▶ [What needs to be done] Reproduce precisely the lines between the start of the data below and the line with "Caption: Supplementary Table 1", both included.

▶ [Given information]
Column: rsob180238supp2.xlsx-Cluster_3-GeneSymbol
Caption: Supplementary Table 1
Genes (907): LRRC1, RSL24D1, KDM3B, SMAD3, GCH1, SELENOK, BRMS1L, HECTD2, SEC31A, SAMD7, DMBX1, TCEAL1, INSRR, PLEKHO1, LMCD1, ZBTB32, SORBS2, MPPED2, SYNPO2, TRAF3, STAC2, PRSS23, PDCL3, ZNF326, NEMF, RSU1, CUL3, CEP57, MPDZ, IQCF3, ACTN1, PLPP4, FAM3C, B3GNT2, GPRASP1, SSPN, APBB1, PROS1, ADCY10, ATF3, EFHD1, GPC6, ANO2, COL8A1, SGMS1, SLIT2, PDZD4, CSNK1A1, MYLK, PKD1, RNASE1, PITPNB, PNCK, CSRP2, KCNK3, ZHX3, ABRACL, SRSF12, IGF2R, ATP2A2, GEM, MYLIP, RASL11B, GUCY1B1, TCF23, MAPK4, ATP5IF1, RBM11, MBNL1, ILK, NDNF, PDE3A, PKD2, LOX, DUSP26, LRRFIP2, CTTNBP2, ERF, CD274, IL17B, GPR87, TPMT, F9, KCNJ14, ZNF292, ITGA10, ITGA1, F2, ARCN1, DKK3, SLC25A32, PKM, TASP1, ADAMTSL4, MATN1, IGF1R, CEBPZ, PABPC5, NPTN, CD80, CCR2, C1QTNF7, PDLIM2, TIGIT, ANTXR2, NETO2, RCHY1, PTBP2, ACTN2, BAG2, SGCA, PTPN11, BAZ1A, SMARCE1, ATAD2, DNTTIP2, PPP4R2, PAPSS2, RB1, UFL1, TMEM117, PHTF2, CPNE2, PAWR, FOXP1, PRUNE2, ATP6V0D2, TEAD3, WRNIP1, PRDM6, GREM1, RNF144B, ZZEF1, PARM1, LDB3, WDR1, CDC42BPB, CFAP43, SLC17A4, ETV3L, TIFA, PLA2G4E, PRKCA, GLIPR1, RAI14, MTFMT, TANK, SLC12A1, ACTA2, MTUS2, GNPDA2, SEC23A, ZDHHC23, HSPB7, GPR37, EFEMP1, EPHB3, EPAS1, ITGB1, HNRNPLL, TPM1, TFRC, ELOC, PDE1A, WDR47, CPXM2, GNB4, TNNC1, ROM1, LRRC7, LRRIQ1, AQP1, NAA15, EDA, KCNA10, GOLIM4, SNTA1, SGCE, TMEM178A, MROH2B, LEO1, MAMDC2, PHAX, KMO, HSF1, TBC1D8B, PALLD, GRK7, ZRSR2, ELOVL4, ZMPSTE24, RNGTT, NOL11, DIAPH2, NSD3, MMP24, EML1, ITGAV, HSPB6, ZBTB16, FGF21, VPREB1, ACSBG2, PAXBP1, WDR7, TCEAL9, EIF1B, RECK, ANGPTL1, MYOZ2, USP28, RGS5, KCNS1, CACNA1C, RYR3, CIT, FMOD, PLXNB1, MEP1B, SCAND3, CLK4, SPAG17, DNAL4, CCN1, SEMA6D, ARSJ, ZCWPW2, ACTG2, STK38L, GRB14, TM4SF20, CCDC3, CDH8, CREBRF, TMEM270, HK1, ZNF451, SCGB1C1, ME3, REG4, FAM181B, KCTD16, SELENOM, KCTD19, PRKAB2, FLNA, MATN4, SLC18A3, AP4E1, RAPGEF5, SEZ6, COBLL1, HDGFL1, ITPR1, RLN1, PLGRKT, CAMK2D, FN1, CWC22, MED13L, OPTC, ASCC3, STK39, MYH1, FGFR2, CLIC4, SGCB, SMAD5, SMARCA1, BEND5, SLC35B3, ENDOD1, TRABD2B, CAPZA2, FGD2, ZNF275, FBLN5, TMIGD1, ZKSCAN1, MAP4K3, EFR3A, PAPPA2, TLR6, ANK3, ITGB1BP2, VPS37A, NAALADL2, COL21A1, MAP3K2, PPP1CB, WASL, OLFM3, CPED1, HCFC2, PPP2R5E, RHBDL2, CHIC1, RPRD1B, ENOSF1, MFSD2A, KCNAB1, NFXL1, RYR2, AP4S1, CTSK, AKAP6, LMOD1, DNAH7, ATP8B1, BEND3, RBM27, LRRC59, KCNIP1, SMARCA5, PJA2, TACSTD2, DTNA, FHOD3, PDCD10, LUZP1, RRM2B, TXNRD1, TSPAN2, WDFY3, SLC35H1, PPM1K, GLIS2, HNF4G, USP54, RSBN1L, PEAK1, SEL1L2, TIMP1, TBC1D23, ANKRD44, TBXAS1, ENKUR, STK33, ATP2A3, SCN8A, LGALS8, PPP3CC, INPP4A, YAP1, PFDN4, ITIH2, GTF2E2, REEP3, HSPA4, ACVR1, GATAD2B, EPHA3, HTR1B, SEMA4F, TESK2, NEK10, NIM1K, NT5C1A, PLOD2, PRRT3, GLS, CCNB3, ZDHHC17, MYO9B, SLC16A7, UBE2E2, TRIM72, HGF, NLGN2, ODF2L, RAP1A, SLC20A2, TNNI2, LYZL4, DKC1, MGARP, PALM2AKAP2, PRKG1, TYR, NXN, MAP2K4, GPRIN2, MINDY3, F2RL1, OMA1, OAZ3, TNNC2, WNT8A, NET1, ADCY8, SSC4D, CHORDC1, TCF7L2, SPATA24, SLC25A31, TUB, TNFRSF11B, ADCY5, TPD52L1, YWHAH, SELENOS, RFX7, DIXDC1, KCNJ8, GALNT3, DEK, THOC2, CCDC6, ASXL3, ZNF385D, NXPE3, POLK, ZNF652, ZNF214, PYGL, MXD1, SLMAP, MOV10L1, SOCS4, UBE2W, PTPRD, ATP1B2, HEPACAM, ENY2, GOLGA3, NAP1L1, LTBP1, VCL, KIF26B, MERTK, MPP7, RASL11A, PDP1, DCLK1, CALM2, INO80D, RIC8B, CLCA2, UCMA, AK4, DAPL1, RNF150, NSRP1, CSN2, EPC2, CORO1C, HDHD2, EHBP1L1, KCNA6, CRIM1, DNAJB9, TYRO3, GLP1R, CLSTN3, KCNMB1, SLC7A2, NT5DC3, PLA2G12B, FAS, CDK14, CDH17, RASA2, LNPK, TBC1D2B, ZFX, CPA5, CDS2, SLC22A2, ST3GAL5, CNTLN, SERPINI1, PLS3, SERPINE2, TACC2, EVA1C, PIK3CA, CCR8, HIF1A, FRZB, MAPK6, HOMER1, TAFA4, PORCN, KLRG1, NPAS4, SPIRE1, STK17A, RBPMS, SCN1B, DUOX2, ZC2HC1A, PACSIN2, PLN, TNFSF13B, ANKRD37, PRKAG3, STEAP2, SGCD, DDX5, ABCC9, OSBPL8, AFF4, NOX4, FKBP5, TAC1, PCSK2, AARD, ANGPTL7, POMGNT1, SPP1, DGKI, DRC8, DIAPH1, PDLIM3, RSBN1, RBPMS2, RTL4, CDH11, USP42, TNNT2, FBXO32, RAB23, RNF149, FRY, UGGT2, CNN3, MICU3, ME1, VAMP4, ZFAND6, FEZ1, SLC17A1, PKN2, CARMIL1, CACNB2, COLEC11, CACNA2D1, AFG2A, ROBO2, SYCP2L, PIAS2, ATXN1, PPP6R3, OGN, CHD2, VEZT, MYH9, BCL7B, MAP1B, SLC7A1, C3AR1, PERP, NGDN, RAB3GAP2, ABL2, DUS4L, GALNT2, RAB15, AZIN1, CALD1, SLC39A6, REXO2, SBDS, ETNPPL, GASK1B, PHLDA1, MUL1, MBOAT1, VCAN, RBM34, GK, ZC3H14, SUB1, ASRGL1, MTMR7, GLT8D2, SYPL2, NPY1R, CFAP97, IRAG1, HSPA13, CADM1, SPARCL1, MAT2B, ROCK2, SLC25A30, VRK2, DIAPH3, FIBIN, KCNH2, TNIK, ARID4A, NT5E, WWP2, MYO1D, PIANP, POPDC1, TMF1, ADAD1, GLIS1, PGM5, GPR75, NSMCE2, SEH1L, MECP2, PFKP, MACF1, TFG, RSF1, BEND6, SNX4, BCL2L1, KCNA1, SLC41A2, CALU, GPM6B, TUSC3, PRKAA2, MGRN1, BICC1, TAF1A, AFF2, STEAP1, JPH2, TEX11, MSN, TMC1, CTSC, AHI1, ZNRF3, ZNF804B, KCNA5, NABP1, ADAM22, ROCK1, ADRA1A, MAPK8, FAM131B, GABRA3, EDIL3, TMED7, NSUN6, HSPH1, PSMG1, PDXDC1, BCL6, TAF4B, COCH, TRPM3, NR4A3, ARL6IP5, BPNT2, CCT3, MACROD2, MYEF2, MEIS1, MYO18B, GLS2, MFAP3L, ITGB6, LDLRAD4, KCNA2, B4GALT4, BRIP1, ADRA1D, MYLK4, ZNF287, MYT1L, SOX1, MIER1, NMD3, NEUROG1, ZNF644, PCDH7, SENP5, KIAA1671, ONECUT1, CAP2, CD86, DYNLT2, A4GALT, GOLT1B, PDE5A, SPEM1, DIP2C, ETV1, PFN1, B4GALNT2, TLCD5, BLOC1S6, ANXA4, ZBTB10, BMPR1A, MARK1, SKIL, SMOC2, PRRT1, ASIC1, TPM4, STK24, WDR12, ANKRD10, CLDN18, KCNMA1, PXYLP1, MRAS, IL5RA, PDE4D, TPM2, CDKL2, TRAFD1, MYOM1, CCDC82, SLC4A7, MSRB3, IFRD1, ELL2, HPSE2, TMTC3, MYH11, INSC, GRK4, SLC14A2, ACTR3, FHL2, KDM2A, PTCHD1, MANSC1, CASQ2, SLC18A1, ATRX, PTPDC1, OR51I2, SEC63, MCL1, SLC44A2, LIN7C, LOXL3, DPYD, FAM184A, EARS2, DOCK7, CES5A, GOLPH3, PPP1R9A, KLHL32, ORM1, MAT2A, GTPBP4, SUSD5, PDE6C, DNAJC18, AFAP1L2, CNKSR3, PTH1R, SLC22A3, ERBIN, USP53, TMEM26, NLGN3, PPT1, TMEM63C, NPHS2, FGF13, IFT81, TFPI, DMTF1, MED30, ATF1, MSANTD2, CHSY3, PI4K2A, NKAIN1, CACNB1, TMPRSS11D, SLC67A2, CCKBR, GSTA4, FAM91A1, TRPC1, HUNK, CCN2, RAB6A, DDAH1, NDE1, RASSF2, BCAS4, ERBB4, EPHA7, RGS1, CAMK1D, TES, CHMP2B, SOX6, DDIT3, SPRTN, MFGE8, LRCH2, AGL, TASOR2, P2RY14, ANKRD42, BICD1, LBH, HTR3B, ALKAL2, CEP192, FMR1, JAM3, NAPB, ADAM19, CEP41, SNX7, SLC38A11, TMEM108, USP45, STC2, BAG3, PAK1IP1, CDKN1A, GMDS, ETV6, CSRP1, BCHE, MAN1A2, THEMIS, ITGA8, ARID4B, ATG16L2, SRSF5, REC8, GGT7, NEK7, ACTBL2, CCN4, ACBD3, N4BP2L2, RWDD2A, DCAF6, RABGAP1L, STRIP1, NKD1, ADCY2, MEF2D, PARP8, PCNX2, TGFB1I1, BMF, SLC18B1, POU2F1, MCOLN2, OTUD7A, F10, EGR2, JPH1, ADARB1, HTR2A, IBTK, STX7, XPNPEP2, ACTR3B, PNMA1, SMTNL2, WFDC3, DNAJC21, HSP90AA1, MGP, ATP4A, PAPSS1, NIBAN1, KCNT2, GPSM2, PLCL1, TCERG1, NOXRED1, FNDC3B, S100A3, KLHL11, CPNE6, MORC1, MFAP4, ANKH, IGLL1, NDUFAF4, RLF, AKT3, HNRNPH3, PLEKHG5, COL12A1, FBXO33, ANP32E, GRWD1, CEP120, CCT6B, SLC35F1, MYL9, UPK1A, ANGPT2, ABHD1, CD74, TMEM39A, COG6, ADCY9, COL4A5, MAP2, SAV1, CCNB1IP1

▶ [Answer to this problem]
Column: rsob180238supp2.xlsx-Cluster_3-GeneSymbol
Caption: Supplementary Table 1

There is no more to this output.